Broedbeperking

Uit Imkerpedia
Naar navigatie springen Naar zoeken springen

Bij broedbeperking wordt er voor gezorgd dat de moer gedurende het drachtseizoen minder eitjes kan leggen, waarbij er van wordt uitgegaan dat:

  • minder benodigde broedverzorging ertoe leidt dat er meer bijen (versneld) haalbijen kunnen worden zodat er meer bijen honing kunnen halen,
  • minder broedverzorging leidt tot langer levende bijen zodat deze bijen langer honing kunnen halen, en
  • het leggen van minder bevruchte eitjes minder snel leidt tot een lege spermatheca, oftewel minder snel leidt tot darrenbroedigheid[1].


Afhankelijk van o.a.:

  • de van toepassing zijnde klimatologische- en drachtomstandigheden,
  • de door de imker ook nog andere nagestreefde doelen,
  • de door de imker gebruikte bijenbehuizing[2],
  • etc.

wordt broedbeperking door verschillende imkers op verschillende manieren toegepast, leidende tot verschillende methoden van (of eigenlijk met) broedbeperking.
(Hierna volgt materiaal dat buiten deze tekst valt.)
Carnitine metabolism in Cobetia crustatorum

Class: Amine and polyamine metabolism. Proteins placed by automatic annotation (unreviewed entries).

Member: carnitine 3-dehydrogenase (EC 1.1.1.108). Genes: FQP86_06655 (A0A558HQ09)
  carnitine + NAD(+) = 3-dehydrocarnitine + NADH + H(+) [RHEA:19265]
# Multi-process regulation > Programmed Cell Death (PCD) system > vacuole-mediated cell death > metacaspase-like regulator (MCP2)

Organism: Chenopodium quinoa
Source: MapMan bin assignment (PLAZA 5.0)

Genes assigned to this bin (5):
LOC110714947, LOC110682981, LOC110715984, LOC110720053, LOC110720059

Identifier: 27.2.4.3
Parent terms: is a Multi-process regulation > Programmed Cell Death (PCD) system > vacuole-mediated cell death
Pathway: Aminobenzoate degradation - Planococcus halocryophilus
KEGG pathway phc00627
Organism: Planococcus halocryophilus (Prokaryotes > Bacteria > Bacilli > Planococcus)
Class: Metabolism > Xenobiotics biodegradation and metabolism

Reactions
* Parathion => Paraoxon. Parathion + [Reduced NADPH---hemoprotein reductase] + Oxygen <=> Paraoxon + [Oxidized NADPH---hemoprotein reductase] + Sulfur + H2O (R05259, EC 1.14.14.1). Catalysed by cytochrome P450 / NADPH-cytochrome P450 reductase: BBI08_16145.
* Benzamide => Benzoate. Benzamide + H2O <=> Benzoate + Ammonia (R05590, EC 3.5.1.4). Catalysed by amidase: BBI08_15900.

Compounds on the map
Catechol; Anthranilate; Phenol; 4-Hydroxybenzoate; Benzoate; 2,3-Dihydroxybenzoate; 3,4-Dihydroxybenzoate; Benzaldehyde; Aniline; Feruloyl-CoA; p-Benzoquinone; Benzoyl-CoA; Hydroquinone; 4-Aminobenzoate; 3-Hydroxyanthranilate; 4-Hydroxybenzaldehyde; 4-Hydroxy-3-methoxy-benzaldehyde; 4-Nitrophenol; Crotonoyl-CoA; 1,2,3-Trihydroxybenzene; (S)-3-Hydroxybutanoyl-CoA; Gallate; Ferulate; o-Methoxyphenol; (R)-Mandelate; (S)-Mandelate; 2-Aminophenol; alpha-Oxo-benzeneacetic acid; Phloroglucinol; 2-Maleylacetate; 4-Nitrocatechol; Anthraniloyl-CoA; 4-Hydroxyaniline; Hydroxylaminobenzene; Phenolic phosphate; Benzene-1,2,4-triol; 4-Hydroxybenzoyl-CoA; (S)-4-Hydroxymandelate; 4-Nitrophenyl phosphate; 4-Hydroxyphenylglyoxylate; 2-Pyrone-4,6-dicarboxylate; 2-Aminomuconate semialdehyde; (1E)-4-Oxobut-1-ene-1,2,4-tricarboxylate; 4-Carboxy-2-hydroxymuconate semialdehyde; 2-Amino-5-oxocyclohex-1-enecarbonyl-CoA; 3-O-Methylgallate; Benzoyl phosphate; Vanillyl alcohol; 4-Aminobenzenesulfonate; Terephthalate; Parathion; Aminoparathion; Paraoxon; Diethylthiophosphoric acid; Diethylphosphoric acid; Vanillate; 4-Carboxy-4'-sulfoazobenzene; 4-Sulfocatechol; 3-Sulfomuconate; 4-Sulfolactone; Dihydrophloroglucinol; Nitrobenzene; Nitrosobenzene; 2-Hydroxy-1,4-benzoquinone; (R)-Mandelamide; 4-Hydroxy-3-methoxyphenyl-beta-hydroxypropanoyl-CoA; 1,4-Cyclohexanedione; Benzonitrile; Benzamide; Syringic acid; 3-Nitrophenol; 3-Hydroxyaminophenol; Aminohydroquinone; Phenylboronic acid; o-Nitrobenzoate; o-Hydroxylaminobenzoate; Cyclopropanecarboxylate; Cyclopropanecarboxyl-CoA; 3-Hydroxy-5-oxohexanoate; 3-Hydroxy-5-oxohexanoyl-CoA; Thiobenzamide; Thiobenzamide S-oxide; Thiobenzamide S,S-dioxide; 5-Carboxyvanillic acid; 4-Carboxy-2-hydroxy-6-methoxy-6-oxohexa-2,4-dienoate; 5,5'-Dehydrodivanillate; 2,2',3-Trihydroxy-3'-methoxy-5,5'-dicarboxybiphenyl; 4-[2-(5-Carboxy-2-hydroxy-3-methoxyphenyl)-2-oxoethylidene]-2-hydroxy-2-pentenedioate; 4-Aminocatechol; 4-Nitrobenzoate; 4-Hydroxylaminobenzoate

Related pathways
* Benzoate degradation; Tryptophan metabolism
58. 3,4-Dihydroxy-L-phenylalanine carboxy-lyase, EC 4.1.1.28
   H+ + L-dopa → CO2 + dopamine  (cytosol)
   Genes: bas-1 or basl-1 or tdc-1

59. monoamine oxidase (dopamine), EC 1.4.3.4, 1.4.3.21, 1.4.3.22
   dopamine + H2O + O2 → 3,4-dihydroxyphenylacetaldehyde + H+ + H2O2 + NH3  (cytosol)
   Genes: amx-2

60. 3,4-Dihydroxyphenylacetaldehyde hydro-lyase (adding dopamine), EC 3.5.99.14
   3,4-dihydroxyphenylacetaldehyde + dopamine ⇌ H2O + norlaudanosoline  (cytosol)
   Evidence: PMID 8891913, 10556560

61. 3,4-dihydroxyphenylacetaldehyde:NAD+ oxidoreductase, EC 1.2.1.5
   3,4-dihydroxyphenylacetaldehyde + H2O + NAD+ → 3,4-dihydroxyphenylacetate + 2 H+ + NADH  (cytosol)
   Genes: alh-4 or alh-5

62. 3,4-Dihydroxyphenylacetaldehyde:NADP+ oxidoreductase, EC 1.2.1.5
   3,4-dihydroxyphenylacetaldehyde + H2O + NADP+ → 3,4-dihydroxyphenylacetate + 2 H+ + NADPH  (cytosol)
   Genes: alh-4 or alh-5

63. Pictet-Spengler condensation of dopamine with formaldehyde
   dopamine + formaldehyde → 6,7-dihydroxy-1,2,3,4-tetrahydroisoquinoline + H2O  (cytosol)
   Evidence: PMID 8891913

64. peroxidase (dopamine), EC 1.11.1.7
   dopamine + H2O2 → dopamine-O-quinone + 2 H2O  (cytosol)
   Genes: pxn-1
   Evidence: PMID 9164836

65. 5-(S-L-cysteinyl)-dopaquinone to 5-S-cysteinyldopa conversion
   5-(S-L-cysteinyl)-dopaquinone + L-dopa ⇌ 5-S-cysteinyldopa + L-dopaquinone  (cytosol)
   Evidence: PMID 10903891

66. 1,4-benzothiazine-O-quinonimine to 3,4-dihydro-1,4-benzothiazine-3... conversion
   1,4-benzothiazine-O-quinonimine + 5-S-cysteinyldopa ⇌ 3,4-dihydro-1,4-benzothiazine-3-carboxylate + 5-(S-L-cysteinyl)-dopaquinone  (cytosol)
   Evidence: PMID 10490271, 10806337

67. 3,4-dihydro-1,4-benzothiazine-3-carboxylate decarboxylation
   3,4-dihydro-1,4-benzothiazine-3-carboxylate → benzothiazine + CO2 + H+  (cytosol)
   Evidence: PMID 10806337, 10490271

68. 3,5-dihydroxy-3,4-dihydro-1,4-benzothiazine to benzothiazine conversion
   3,5-dihydroxy-3,4-dihydro-1,4-benzothiazine ⇌ benzothiazine + H2O  (cytosol)
   Evidence: PMID 10806337, 10490271

69. 1,4-benzothiazine-O-quinonimine hydrolysis
   1,4-benzothiazine-O-quinonimine + H+ + H2O ⇌ 5-(S-L-cysteinyl)-dopaquinone  (cytosol)
   Evidence: PMID 10490271, 10806337

70. 2-carboxy-2,3-dihydro-5,6-dihydroxyindole to L-dopaquinone conversion
   2-carboxy-2,3-dihydro-5,6-dihydroxyindole + H+ ⇌ L-dopaquinone  (cytosol)
   Evidence: PMID 11744399

71. cysteine and L-dopaquinone to 5-S-cysteinyldopa conversion
   cysteine + L-dopaquinone → 5-S-cysteinyldopa  (cytosol)
   Evidence: PMID 8931873, 8819121

72. crystallin zeta (L-dopachrome), EC 1.6.5.5
   L-dopachrome + NADPH ⇌ dopachrome-O-semiquinone + H+ + NADP+  (cytosol)
   Genes: F39B2.3
   Evidence: PMID 12582999, 10903891

73. L-Dopachrome delta7-delta2-isomerase, EC 5.3.3.12
   L-dopachrome → 5,6-dihydroxyindole-2-carboxylate  (cytosol)
   Genes: tyr-1 or tyr-3 or tyr-6

74. tyrosinase (5,6-dihydroxyindole-2-carboxylate), EC 1.1.3.-, 1.14.18.1
   5,6-dihydroxyindole-2-carboxylate + O2 → 5,6-indolequinone-2-carboxylate + H2O2  (cytosol)
   Genes: tyr-2 or tyr-4
   Evidence: PMID 11171088

75. crystallin zeta (noradrenochrome-O-semiquinone), EC 1.6.5.5
   H+ + NADP+ + noradrenochrome-O-semiquinone ⇌ NADPH + noradrenochrome  (cytosol)
   Genes: F39B2.3
   Evidence: PMID 9164836

76. monoamine oxidase (noradrenaline), EC 1.4.3.4
   H2O + noradrenaline + O2 → 3,4-dihydroxymandelaldehyde + H+ + H2O2 + NH3  (cytosol)
   Genes: amx-2

77. noradrenaline to noradrenochrome conversion
   noradrenaline → 5 H+ + noradrenochrome  (cytosol)

78. dopa decarboxylase (salsolinol-1-carboxylate), EC 4.1.1.28
   salsolinol-1-carboxylate → 1,2-dehydrosalsolinol + CO2 + 2 H+  (cytosol)
   Genes: bas-1 or basl-1 or tdc-1
   Evidence: PMID 10556560, 8891913

79. L-Metanephrine:oxygen oxidoreductase (deaminating) (flavin-containing), EC 1.4.3.4
   H2O + L-metanephrine + O2 → 3-methoxy-4-hydroxyphenylglycolaldehyde + H2O2 + methylamine  (cytosol)
   Genes: amx-2

80. 3-Methoxy-4-hydroxyphenylglycolaldehyde:NAD+ oxidoreductase, EC 1.2.1.5
   3-methoxy-4-hydroxyphenylglycolaldehyde + H2O + NAD+ → 2 H+ + NADH + vanillylmandelate  (cytosol)
   Genes: alh-4 or alh-5
   Evidence: PMID 17379813, 18621017

81. 3-Methoxy-4-hydroxyphenylglycolaldehyde:NADP+ oxidoreductase, EC 1.2.1.5
   3-methoxy-4-hydroxyphenylglycolaldehyde + H2O + NADP+ → 2 H+ + NADPH + vanillylmandelate  (cytosol)
   Genes: alh-4 or alh-5
   Evidence: PMID 17379813, 18621017

82. L-Normetanephrine:oxygen oxidoreductase (deaminating) (copper-containing), EC 1.4.3.4
   H2O + normetanephrine + O2 → 3-methoxy-4-hydroxyphenylglycolaldehyde + H+ + H2O2 + NH3  (cytosol)
   Genes: amx-2

83. 3-Methoxytyramine:oxygen oxidoreductase (deaminating) (copper-containing), EC 1.4.3.4
   3-methoxytyramine + H2O + O2 → 3-methoxy-4-hydroxyphenylacetaldehyde + H+ + H2O2 + NH3  (cytosol)
   Genes: amx-2

84. 3-Methoxy-4-hydroxyphenylacetaldehyde:NAD+ oxidoreductase, EC 1.2.1.5
   3-methoxy-4-hydroxyphenylacetaldehyde + H2O + NAD+ → 2 H+ + homovanillate + NADH  (cytosol)
   Genes: alh-4 or alh-5
   Evidence: PMID 17379813, 18621017

85. 3-Methoxy-4-hydroxyphenylacetaldehyde:NADP+ oxidoreductase, EC 1.2.1.5
   3-methoxy-4-hydroxyphenylacetaldehyde + H2O + NADP+ → 2 H+ + homovanillate + NADPH  (cytosol)
   Genes: alh-4 or alh-5
   Evidence: PMID 1898068

86. 4-hydroxy-3-nitrophenylacetate to 4-hydroxyphenylacetate conversion
   4-hydroxy-3-nitrophenylacetate + 2 H+ ⇌ 4-hydroxyphenylacetate + nitrite  (cytosol)
   Evidence: PMID 9586954

87. glucuronosyltransferase (3,5,3-triiodo-L-thyronine-beta-D-glucuronoside), EC 2.4.1.17
   3,5,3-triiodo-L-thyronine-beta-D-glucuronoside + H+ + UDP ⇌ triiodothyronine + UDP-glucuronate  (cytosol)
   Genes: ugt-61 or ugt-12 or ugt-15 or ugt-18 or ugt-19 or ugt-2 or ugt-20 or ugt-21 or ugt-27 or ugt-28 or ugt-30 or ugt-33 or ugt-37 or ugt-40 or ugt-41 or ugt-42 or ugt-67 or ugt-9
   Evidence: PMID 7263841, 8405382

88. glucuronosyltransferase (3,5,3,5-tetraiodo-L-thyronine-beta-D-glucuronoside), EC 2.4.1.17
   3,5,3,5-tetraiodo-L-thyronine-beta-D-glucuronoside + H+ + UDP ⇌ thyroxine + UDP-glucuronate  (cytosol)
   Genes: ugt-61 or ugt-12 or ugt-15 or ugt-18 or ugt-19 or ugt-2 or ugt-20 or ugt-21 or ugt-27 or ugt-28 or ugt-30 or ugt-33 or ugt-37 or ugt-40 or ugt-41 or ugt-42 or ugt-67 or ugt-9
   Evidence: PMID 7263841, 8405382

Op Imkerpedia wordt alleen de door Henri Renson toegepaste methode besproken omdat hij aan de basis ligt van het toepassen van broedbeperking, te weten de Renson broedbeperking.

Voetnoten

  1. Waardoor je dus bijvoorbeeld ook langer met een goede teeltmoer kunt doen.
  2. Immers, bijvoorbeeld, bij kleinere ramen vind de beperking op meer ramen plaats dan bij grotere ramen (waarbij je dan de overtollige ruimte in de bijenkast vult met vulblokken, of iets anders met/in die overtollige ruimte doet).